### Exercise directions
Exactly the lines starting at the line containing "isoform X3 [K05726]" and ending at the line containing "protein 2 [K16060]" are to be written out from the listing below, both included.

### Dataset excerpts
BEGIN

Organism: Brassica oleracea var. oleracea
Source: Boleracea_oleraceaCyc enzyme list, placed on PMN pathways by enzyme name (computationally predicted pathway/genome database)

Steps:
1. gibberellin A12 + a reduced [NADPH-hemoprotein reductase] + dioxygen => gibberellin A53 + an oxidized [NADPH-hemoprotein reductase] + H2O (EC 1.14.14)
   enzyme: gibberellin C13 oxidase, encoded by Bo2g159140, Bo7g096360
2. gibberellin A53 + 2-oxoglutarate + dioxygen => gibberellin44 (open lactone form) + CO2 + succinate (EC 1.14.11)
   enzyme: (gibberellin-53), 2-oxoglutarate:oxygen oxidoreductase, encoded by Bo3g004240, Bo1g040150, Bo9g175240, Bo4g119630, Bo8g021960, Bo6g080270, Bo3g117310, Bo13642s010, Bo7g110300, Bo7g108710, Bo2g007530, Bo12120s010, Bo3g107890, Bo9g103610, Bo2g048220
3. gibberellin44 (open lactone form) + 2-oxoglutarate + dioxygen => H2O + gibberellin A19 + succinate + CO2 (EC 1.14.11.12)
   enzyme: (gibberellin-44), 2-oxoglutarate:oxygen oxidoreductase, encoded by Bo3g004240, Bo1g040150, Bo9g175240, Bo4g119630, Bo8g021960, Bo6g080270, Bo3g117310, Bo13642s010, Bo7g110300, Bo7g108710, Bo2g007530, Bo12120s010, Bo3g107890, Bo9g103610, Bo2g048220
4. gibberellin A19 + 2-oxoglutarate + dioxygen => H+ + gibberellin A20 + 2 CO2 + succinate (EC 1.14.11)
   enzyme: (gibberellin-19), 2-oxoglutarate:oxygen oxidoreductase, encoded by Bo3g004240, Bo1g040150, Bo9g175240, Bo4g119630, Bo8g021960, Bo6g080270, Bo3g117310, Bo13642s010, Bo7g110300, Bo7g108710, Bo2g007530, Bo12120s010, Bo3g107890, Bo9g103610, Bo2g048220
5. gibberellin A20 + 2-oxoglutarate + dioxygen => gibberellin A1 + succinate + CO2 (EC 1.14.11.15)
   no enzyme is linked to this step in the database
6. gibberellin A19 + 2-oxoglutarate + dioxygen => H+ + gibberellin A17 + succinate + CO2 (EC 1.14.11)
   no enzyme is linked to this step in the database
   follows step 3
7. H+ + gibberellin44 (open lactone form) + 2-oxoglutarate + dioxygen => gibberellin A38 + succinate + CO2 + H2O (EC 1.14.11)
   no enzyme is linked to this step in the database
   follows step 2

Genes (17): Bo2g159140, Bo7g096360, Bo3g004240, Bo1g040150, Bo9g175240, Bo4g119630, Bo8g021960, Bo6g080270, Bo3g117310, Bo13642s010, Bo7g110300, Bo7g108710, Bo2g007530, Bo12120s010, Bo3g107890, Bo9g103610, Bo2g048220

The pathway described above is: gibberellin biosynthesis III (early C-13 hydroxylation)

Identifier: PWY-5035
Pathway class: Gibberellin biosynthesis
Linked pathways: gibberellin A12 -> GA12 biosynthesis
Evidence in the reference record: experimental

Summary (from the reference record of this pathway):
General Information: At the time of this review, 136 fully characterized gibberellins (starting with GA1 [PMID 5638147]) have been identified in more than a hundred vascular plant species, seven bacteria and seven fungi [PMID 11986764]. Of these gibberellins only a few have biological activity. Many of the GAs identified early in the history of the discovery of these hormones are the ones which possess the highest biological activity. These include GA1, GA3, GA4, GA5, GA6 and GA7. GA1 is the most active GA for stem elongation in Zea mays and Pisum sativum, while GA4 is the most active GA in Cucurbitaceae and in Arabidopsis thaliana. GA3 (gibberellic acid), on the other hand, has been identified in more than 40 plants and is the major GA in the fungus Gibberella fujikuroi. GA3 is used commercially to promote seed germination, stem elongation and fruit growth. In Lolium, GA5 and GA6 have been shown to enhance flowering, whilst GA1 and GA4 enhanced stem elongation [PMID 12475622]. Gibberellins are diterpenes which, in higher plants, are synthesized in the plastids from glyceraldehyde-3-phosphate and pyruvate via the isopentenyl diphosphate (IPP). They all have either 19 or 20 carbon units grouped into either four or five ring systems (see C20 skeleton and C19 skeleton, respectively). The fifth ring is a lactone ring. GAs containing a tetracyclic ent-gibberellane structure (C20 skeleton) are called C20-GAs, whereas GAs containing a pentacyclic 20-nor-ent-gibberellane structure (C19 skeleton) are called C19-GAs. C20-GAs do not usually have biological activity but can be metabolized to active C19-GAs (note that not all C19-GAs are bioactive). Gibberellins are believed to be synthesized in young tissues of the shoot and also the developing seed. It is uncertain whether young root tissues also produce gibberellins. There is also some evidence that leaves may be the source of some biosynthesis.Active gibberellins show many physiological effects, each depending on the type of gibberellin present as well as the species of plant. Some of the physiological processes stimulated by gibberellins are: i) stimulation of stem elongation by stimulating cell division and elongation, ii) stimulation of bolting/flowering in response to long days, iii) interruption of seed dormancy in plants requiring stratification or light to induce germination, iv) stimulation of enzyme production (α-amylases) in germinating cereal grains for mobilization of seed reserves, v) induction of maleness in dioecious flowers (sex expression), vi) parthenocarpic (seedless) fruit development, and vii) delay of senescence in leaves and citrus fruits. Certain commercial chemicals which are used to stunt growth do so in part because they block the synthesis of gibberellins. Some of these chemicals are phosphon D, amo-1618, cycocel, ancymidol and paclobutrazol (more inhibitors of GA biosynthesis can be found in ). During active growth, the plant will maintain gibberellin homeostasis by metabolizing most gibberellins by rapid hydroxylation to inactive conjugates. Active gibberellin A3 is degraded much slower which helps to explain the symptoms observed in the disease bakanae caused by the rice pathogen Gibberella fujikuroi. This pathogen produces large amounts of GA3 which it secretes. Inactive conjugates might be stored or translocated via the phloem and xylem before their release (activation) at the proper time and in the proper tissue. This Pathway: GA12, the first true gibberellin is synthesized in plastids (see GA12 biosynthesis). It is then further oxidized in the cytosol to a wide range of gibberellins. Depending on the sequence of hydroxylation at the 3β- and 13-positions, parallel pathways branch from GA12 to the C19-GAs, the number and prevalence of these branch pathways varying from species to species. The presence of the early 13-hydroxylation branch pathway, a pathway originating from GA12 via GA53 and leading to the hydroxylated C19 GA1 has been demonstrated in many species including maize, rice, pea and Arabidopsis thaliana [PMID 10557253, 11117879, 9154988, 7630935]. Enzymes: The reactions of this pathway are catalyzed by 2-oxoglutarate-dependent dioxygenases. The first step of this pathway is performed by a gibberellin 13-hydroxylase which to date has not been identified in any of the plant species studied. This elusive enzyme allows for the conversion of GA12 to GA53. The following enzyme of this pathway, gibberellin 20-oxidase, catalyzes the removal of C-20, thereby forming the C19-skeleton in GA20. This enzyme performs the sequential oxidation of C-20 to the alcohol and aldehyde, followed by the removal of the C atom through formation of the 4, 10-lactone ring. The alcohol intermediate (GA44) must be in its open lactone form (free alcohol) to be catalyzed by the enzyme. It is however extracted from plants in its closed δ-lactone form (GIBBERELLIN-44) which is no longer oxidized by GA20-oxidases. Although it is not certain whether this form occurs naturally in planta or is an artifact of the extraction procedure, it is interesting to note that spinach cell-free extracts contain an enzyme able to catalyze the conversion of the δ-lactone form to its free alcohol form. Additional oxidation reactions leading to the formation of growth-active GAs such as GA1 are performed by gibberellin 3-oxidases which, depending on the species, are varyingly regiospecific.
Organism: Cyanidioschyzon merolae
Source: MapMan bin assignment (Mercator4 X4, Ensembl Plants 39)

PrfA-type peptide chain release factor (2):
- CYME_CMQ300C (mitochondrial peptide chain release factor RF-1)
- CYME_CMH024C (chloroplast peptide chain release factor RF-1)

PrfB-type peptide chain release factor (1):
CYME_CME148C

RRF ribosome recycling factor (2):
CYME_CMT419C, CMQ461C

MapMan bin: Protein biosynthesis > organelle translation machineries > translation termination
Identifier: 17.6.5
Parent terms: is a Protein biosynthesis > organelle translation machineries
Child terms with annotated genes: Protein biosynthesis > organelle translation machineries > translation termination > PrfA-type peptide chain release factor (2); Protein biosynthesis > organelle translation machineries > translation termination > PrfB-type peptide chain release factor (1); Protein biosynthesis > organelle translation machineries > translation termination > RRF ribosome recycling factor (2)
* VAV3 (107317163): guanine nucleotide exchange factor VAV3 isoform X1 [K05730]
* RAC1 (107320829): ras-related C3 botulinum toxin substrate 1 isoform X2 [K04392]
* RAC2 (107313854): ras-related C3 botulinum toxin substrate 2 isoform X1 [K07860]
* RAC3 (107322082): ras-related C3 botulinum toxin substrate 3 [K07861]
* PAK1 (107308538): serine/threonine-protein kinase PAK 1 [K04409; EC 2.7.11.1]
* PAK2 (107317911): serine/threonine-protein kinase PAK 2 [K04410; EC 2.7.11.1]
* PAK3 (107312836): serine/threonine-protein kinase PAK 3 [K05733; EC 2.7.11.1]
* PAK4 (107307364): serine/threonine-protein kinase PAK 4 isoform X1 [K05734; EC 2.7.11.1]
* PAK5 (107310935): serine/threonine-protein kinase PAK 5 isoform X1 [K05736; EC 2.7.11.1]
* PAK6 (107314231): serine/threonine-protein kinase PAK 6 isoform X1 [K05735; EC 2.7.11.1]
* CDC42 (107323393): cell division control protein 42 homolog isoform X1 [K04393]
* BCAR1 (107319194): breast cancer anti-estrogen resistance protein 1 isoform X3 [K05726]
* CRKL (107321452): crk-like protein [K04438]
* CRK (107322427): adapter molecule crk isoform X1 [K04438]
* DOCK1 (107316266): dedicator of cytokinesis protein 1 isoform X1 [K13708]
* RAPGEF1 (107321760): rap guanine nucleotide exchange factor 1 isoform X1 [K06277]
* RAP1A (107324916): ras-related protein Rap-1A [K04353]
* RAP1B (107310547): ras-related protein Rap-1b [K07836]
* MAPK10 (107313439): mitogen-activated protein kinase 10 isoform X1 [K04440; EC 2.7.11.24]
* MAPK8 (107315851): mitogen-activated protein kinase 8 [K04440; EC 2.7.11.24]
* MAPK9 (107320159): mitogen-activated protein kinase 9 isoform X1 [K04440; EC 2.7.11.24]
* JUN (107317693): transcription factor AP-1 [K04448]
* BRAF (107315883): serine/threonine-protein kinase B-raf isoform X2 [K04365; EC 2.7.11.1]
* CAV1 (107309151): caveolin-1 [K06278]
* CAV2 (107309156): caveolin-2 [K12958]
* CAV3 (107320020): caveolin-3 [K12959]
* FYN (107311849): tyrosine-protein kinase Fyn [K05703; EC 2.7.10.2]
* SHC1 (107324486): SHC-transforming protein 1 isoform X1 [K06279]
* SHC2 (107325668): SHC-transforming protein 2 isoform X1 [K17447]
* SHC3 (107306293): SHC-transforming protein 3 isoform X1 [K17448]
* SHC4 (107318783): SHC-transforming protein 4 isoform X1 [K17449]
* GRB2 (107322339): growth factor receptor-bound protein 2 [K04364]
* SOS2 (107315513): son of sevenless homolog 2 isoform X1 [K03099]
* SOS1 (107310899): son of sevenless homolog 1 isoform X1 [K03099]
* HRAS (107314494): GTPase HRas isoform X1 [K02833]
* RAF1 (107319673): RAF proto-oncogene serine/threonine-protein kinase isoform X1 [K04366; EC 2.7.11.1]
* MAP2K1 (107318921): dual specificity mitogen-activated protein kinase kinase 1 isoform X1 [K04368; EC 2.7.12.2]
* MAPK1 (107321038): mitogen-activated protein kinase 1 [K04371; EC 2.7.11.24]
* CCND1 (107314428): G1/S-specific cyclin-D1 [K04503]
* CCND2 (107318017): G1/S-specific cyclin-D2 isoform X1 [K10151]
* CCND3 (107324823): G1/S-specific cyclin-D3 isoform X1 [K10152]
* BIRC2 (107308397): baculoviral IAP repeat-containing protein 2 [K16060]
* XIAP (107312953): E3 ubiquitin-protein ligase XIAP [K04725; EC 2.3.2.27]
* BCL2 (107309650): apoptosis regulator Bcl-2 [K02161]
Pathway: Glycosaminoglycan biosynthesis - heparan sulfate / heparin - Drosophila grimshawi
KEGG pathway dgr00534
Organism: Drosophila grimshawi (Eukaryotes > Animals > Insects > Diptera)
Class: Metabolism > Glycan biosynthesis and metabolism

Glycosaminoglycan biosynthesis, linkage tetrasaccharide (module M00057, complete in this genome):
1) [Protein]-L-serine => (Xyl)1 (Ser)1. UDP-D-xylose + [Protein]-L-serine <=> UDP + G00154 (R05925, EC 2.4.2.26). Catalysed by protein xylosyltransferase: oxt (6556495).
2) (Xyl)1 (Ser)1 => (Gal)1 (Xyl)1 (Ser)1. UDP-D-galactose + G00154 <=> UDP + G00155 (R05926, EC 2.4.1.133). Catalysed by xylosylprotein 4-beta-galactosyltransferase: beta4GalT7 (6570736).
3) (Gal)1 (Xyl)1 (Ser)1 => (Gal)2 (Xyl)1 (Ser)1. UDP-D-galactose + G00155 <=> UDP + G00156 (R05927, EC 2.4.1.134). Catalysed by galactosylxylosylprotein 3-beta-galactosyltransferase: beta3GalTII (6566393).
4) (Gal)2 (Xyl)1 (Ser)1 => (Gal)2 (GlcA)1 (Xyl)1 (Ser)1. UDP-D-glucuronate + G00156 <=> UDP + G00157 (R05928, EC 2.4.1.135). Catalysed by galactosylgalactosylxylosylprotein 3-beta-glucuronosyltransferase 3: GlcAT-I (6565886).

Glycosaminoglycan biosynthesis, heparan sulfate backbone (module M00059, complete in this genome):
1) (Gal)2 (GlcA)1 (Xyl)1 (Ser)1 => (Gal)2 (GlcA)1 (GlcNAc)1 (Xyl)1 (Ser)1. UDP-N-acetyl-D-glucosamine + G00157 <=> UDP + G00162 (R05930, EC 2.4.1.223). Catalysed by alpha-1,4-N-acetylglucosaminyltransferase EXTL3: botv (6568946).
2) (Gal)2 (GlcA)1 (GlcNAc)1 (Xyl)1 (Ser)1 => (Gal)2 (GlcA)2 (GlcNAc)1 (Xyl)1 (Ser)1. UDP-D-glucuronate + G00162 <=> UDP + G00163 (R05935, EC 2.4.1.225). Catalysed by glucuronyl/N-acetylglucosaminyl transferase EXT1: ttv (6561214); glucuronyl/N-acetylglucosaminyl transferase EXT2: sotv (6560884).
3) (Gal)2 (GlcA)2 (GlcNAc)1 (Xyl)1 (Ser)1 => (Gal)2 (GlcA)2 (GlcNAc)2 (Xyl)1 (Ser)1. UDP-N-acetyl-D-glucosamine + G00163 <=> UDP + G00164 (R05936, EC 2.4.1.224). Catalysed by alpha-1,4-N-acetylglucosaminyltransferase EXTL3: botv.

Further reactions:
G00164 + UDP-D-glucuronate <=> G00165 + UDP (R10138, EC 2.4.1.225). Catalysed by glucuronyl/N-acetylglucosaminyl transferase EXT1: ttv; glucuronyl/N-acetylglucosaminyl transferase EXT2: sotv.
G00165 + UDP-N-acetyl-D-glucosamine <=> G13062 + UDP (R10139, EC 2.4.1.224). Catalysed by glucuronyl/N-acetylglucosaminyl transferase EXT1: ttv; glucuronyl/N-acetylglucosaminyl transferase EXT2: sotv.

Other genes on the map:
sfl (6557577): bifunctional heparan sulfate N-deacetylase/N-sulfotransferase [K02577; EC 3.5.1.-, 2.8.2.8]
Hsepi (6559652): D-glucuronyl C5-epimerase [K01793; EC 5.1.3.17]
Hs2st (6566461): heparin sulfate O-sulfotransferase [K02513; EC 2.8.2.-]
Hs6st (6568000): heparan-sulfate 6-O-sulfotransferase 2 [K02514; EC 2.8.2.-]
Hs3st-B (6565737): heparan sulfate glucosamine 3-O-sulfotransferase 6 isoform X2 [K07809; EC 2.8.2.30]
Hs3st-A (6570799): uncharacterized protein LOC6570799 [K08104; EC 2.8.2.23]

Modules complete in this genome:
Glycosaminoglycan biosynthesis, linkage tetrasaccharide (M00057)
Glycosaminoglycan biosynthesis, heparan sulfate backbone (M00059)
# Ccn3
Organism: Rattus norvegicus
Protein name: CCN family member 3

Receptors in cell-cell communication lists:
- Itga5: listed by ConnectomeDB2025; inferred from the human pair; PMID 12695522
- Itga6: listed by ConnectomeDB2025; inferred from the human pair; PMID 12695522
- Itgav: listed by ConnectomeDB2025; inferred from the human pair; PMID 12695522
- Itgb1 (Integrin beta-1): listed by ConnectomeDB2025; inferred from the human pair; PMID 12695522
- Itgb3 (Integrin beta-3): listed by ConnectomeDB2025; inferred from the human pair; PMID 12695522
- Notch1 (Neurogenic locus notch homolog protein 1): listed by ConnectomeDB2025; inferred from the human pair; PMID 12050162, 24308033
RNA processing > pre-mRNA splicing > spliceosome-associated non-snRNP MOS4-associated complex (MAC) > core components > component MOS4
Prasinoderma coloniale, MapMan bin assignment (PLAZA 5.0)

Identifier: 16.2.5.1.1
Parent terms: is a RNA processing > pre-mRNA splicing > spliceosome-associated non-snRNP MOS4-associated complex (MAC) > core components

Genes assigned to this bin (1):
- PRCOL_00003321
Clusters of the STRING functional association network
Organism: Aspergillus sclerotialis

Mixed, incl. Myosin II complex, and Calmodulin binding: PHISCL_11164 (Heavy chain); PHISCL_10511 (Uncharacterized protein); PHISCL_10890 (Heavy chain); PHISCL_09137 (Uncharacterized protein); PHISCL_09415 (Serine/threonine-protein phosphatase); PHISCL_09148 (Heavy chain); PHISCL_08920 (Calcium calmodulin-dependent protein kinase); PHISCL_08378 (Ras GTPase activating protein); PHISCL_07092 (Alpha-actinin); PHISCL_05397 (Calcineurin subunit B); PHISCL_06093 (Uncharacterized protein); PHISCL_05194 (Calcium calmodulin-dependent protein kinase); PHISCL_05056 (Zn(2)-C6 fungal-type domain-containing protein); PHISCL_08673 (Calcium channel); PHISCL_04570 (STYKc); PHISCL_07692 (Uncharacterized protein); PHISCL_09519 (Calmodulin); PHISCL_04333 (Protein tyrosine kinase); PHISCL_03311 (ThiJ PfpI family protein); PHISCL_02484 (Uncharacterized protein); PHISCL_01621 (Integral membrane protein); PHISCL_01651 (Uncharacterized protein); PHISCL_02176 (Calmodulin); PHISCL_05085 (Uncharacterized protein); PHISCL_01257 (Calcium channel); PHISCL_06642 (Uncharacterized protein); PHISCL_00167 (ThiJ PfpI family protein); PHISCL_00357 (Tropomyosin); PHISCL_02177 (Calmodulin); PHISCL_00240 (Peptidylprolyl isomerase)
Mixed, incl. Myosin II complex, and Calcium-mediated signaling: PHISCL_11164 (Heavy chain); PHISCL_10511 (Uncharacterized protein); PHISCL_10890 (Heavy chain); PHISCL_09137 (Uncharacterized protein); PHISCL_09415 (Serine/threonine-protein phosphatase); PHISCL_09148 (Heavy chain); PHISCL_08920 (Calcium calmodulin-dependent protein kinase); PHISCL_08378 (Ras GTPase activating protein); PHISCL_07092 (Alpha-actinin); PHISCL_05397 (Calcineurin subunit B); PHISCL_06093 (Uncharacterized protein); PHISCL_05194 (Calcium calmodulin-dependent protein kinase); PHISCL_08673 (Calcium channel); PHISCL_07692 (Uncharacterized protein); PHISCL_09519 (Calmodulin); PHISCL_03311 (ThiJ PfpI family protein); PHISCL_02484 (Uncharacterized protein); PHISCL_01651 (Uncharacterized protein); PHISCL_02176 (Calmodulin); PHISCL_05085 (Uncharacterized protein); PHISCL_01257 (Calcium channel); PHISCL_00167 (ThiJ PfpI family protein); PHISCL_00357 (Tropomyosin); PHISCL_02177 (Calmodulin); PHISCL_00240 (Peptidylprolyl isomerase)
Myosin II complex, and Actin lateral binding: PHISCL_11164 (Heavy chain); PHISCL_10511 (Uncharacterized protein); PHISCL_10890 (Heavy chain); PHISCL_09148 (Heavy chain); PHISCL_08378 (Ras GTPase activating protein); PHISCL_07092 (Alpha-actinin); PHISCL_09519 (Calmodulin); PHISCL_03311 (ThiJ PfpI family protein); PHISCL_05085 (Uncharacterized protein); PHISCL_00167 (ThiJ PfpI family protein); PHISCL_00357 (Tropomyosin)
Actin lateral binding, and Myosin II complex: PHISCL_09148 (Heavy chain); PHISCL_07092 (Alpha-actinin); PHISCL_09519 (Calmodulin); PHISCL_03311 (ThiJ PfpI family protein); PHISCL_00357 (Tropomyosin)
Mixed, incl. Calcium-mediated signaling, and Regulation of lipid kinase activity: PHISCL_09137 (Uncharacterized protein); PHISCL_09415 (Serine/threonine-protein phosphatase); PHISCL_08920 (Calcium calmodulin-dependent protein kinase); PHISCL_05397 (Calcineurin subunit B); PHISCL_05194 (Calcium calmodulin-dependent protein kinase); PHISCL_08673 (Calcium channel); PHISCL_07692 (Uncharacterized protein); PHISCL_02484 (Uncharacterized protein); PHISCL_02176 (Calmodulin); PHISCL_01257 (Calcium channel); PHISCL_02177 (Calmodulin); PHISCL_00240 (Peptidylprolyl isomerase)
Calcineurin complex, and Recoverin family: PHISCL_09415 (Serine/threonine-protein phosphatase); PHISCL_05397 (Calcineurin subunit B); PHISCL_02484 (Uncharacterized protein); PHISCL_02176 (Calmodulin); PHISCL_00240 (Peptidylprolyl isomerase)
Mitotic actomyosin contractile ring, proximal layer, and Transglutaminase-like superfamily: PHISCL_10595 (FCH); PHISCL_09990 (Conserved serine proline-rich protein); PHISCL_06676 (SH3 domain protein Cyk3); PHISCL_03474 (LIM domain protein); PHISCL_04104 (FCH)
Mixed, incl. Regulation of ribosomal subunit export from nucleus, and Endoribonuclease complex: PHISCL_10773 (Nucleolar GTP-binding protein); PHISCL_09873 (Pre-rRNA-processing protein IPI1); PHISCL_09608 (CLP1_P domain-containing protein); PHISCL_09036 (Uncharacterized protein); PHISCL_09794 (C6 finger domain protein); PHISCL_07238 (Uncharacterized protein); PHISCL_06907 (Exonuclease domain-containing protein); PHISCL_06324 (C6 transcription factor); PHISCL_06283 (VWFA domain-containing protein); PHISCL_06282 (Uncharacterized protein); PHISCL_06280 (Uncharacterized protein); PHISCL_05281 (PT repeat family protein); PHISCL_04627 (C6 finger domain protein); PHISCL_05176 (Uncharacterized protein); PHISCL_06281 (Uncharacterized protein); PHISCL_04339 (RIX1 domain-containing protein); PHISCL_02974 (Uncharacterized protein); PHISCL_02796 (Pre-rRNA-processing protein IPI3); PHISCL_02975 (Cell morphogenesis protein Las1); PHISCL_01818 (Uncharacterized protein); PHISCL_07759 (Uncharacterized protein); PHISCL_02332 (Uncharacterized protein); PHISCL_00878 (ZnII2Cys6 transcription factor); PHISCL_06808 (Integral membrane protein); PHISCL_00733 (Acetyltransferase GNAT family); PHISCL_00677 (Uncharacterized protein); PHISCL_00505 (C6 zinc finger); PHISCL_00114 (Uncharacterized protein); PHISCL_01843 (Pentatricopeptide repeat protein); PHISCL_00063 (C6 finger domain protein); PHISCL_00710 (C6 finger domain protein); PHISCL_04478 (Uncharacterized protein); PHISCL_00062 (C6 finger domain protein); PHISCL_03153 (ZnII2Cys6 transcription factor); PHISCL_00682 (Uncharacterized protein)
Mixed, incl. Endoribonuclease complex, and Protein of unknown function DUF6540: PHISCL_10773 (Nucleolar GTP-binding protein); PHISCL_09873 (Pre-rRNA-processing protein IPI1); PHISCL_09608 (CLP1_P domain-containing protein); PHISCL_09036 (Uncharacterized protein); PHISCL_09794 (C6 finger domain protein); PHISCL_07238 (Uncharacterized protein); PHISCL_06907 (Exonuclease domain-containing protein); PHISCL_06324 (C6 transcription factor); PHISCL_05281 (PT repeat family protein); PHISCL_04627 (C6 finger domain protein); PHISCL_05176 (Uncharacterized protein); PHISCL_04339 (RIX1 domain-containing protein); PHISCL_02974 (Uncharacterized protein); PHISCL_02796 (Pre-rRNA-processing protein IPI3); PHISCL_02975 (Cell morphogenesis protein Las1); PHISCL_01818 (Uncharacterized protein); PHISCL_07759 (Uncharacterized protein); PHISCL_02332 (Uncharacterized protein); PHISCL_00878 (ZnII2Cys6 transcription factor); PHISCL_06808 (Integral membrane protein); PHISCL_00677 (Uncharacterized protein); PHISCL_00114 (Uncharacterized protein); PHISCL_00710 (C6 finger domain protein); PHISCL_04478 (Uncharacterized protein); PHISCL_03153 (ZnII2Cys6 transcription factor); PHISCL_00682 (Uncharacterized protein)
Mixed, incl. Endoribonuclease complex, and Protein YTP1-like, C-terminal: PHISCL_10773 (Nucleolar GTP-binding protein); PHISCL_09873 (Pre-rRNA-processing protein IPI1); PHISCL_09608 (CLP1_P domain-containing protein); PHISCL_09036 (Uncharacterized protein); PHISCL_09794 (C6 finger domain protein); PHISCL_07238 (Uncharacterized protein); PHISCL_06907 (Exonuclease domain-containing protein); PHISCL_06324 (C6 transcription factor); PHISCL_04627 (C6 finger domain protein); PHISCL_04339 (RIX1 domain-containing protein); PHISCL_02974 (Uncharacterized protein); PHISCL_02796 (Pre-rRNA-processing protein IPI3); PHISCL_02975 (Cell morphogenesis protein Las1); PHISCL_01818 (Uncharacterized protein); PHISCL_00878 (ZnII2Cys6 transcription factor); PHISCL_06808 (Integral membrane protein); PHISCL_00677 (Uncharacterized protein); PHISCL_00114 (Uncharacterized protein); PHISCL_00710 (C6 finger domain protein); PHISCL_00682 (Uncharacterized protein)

END

### Reply to the task
* BCAR1 (107319194): breast cancer anti-estrogen resistance protein 1 isoform X3 [K05726]
* CRKL (107321452): crk-like protein [K04438]
* CRK (107322427): adapter molecule crk isoform X1 [K04438]
* DOCK1 (107316266): dedicator of cytokinesis protein 1 isoform X1 [K13708]
* RAPGEF1 (107321760): rap guanine nucleotide exchange factor 1 isoform X1 [K06277]
* RAP1A (107324916): ras-related protein Rap-1A [K04353]
* RAP1B (107310547): ras-related protein Rap-1b [K07836]
* MAPK10 (107313439): mitogen-activated protein kinase 10 isoform X1 [K04440; EC 2.7.11.24]
* MAPK8 (107315851): mitogen-activated protein kinase 8 [K04440; EC 2.7.11.24]
* MAPK9 (107320159): mitogen-activated protein kinase 9 isoform X1 [K04440; EC 2.7.11.24]
* JUN (107317693): transcription factor AP-1 [K04448]
* BRAF (107315883): serine/threonine-protein kinase B-raf isoform X2 [K04365; EC 2.7.11.1]
* CAV1 (107309151): caveolin-1 [K06278]
* CAV2 (107309156): caveolin-2 [K12958]
* CAV3 (107320020): caveolin-3 [K12959]
* FYN (107311849): tyrosine-protein kinase Fyn [K05703; EC 2.7.10.2]
* SHC1 (107324486): SHC-transforming protein 1 isoform X1 [K06279]
* SHC2 (107325668): SHC-transforming protein 2 isoform X1 [K17447]
* SHC3 (107306293): SHC-transforming protein 3 isoform X1 [K17448]
* SHC4 (107318783): SHC-transforming protein 4 isoform X1 [K17449]
* GRB2 (107322339): growth factor receptor-bound protein 2 [K04364]
* SOS2 (107315513): son of sevenless homolog 2 isoform X1 [K03099]
* SOS1 (107310899): son of sevenless homolog 1 isoform X1 [K03099]
* HRAS (107314494): GTPase HRas isoform X1 [K02833]
* RAF1 (107319673): RAF proto-oncogene serine/threonine-protein kinase isoform X1 [K04366; EC 2.7.11.1]
* MAP2K1 (107318921): dual specificity mitogen-activated protein kinase kinase 1 isoform X1 [K04368; EC 2.7.12.2]
* MAPK1 (107321038): mitogen-activated protein kinase 1 [K04371; EC 2.7.11.24]
* CCND1 (107314428): G1/S-specific cyclin-D1 [K04503]
* CCND2 (107318017): G1/S-specific cyclin-D2 isoform X1 [K10151]
* CCND3 (107324823): G1/S-specific cyclin-D3 isoform X1 [K10152]
* BIRC2 (107308397): baculoviral IAP repeat-containing protein 2 [K16060]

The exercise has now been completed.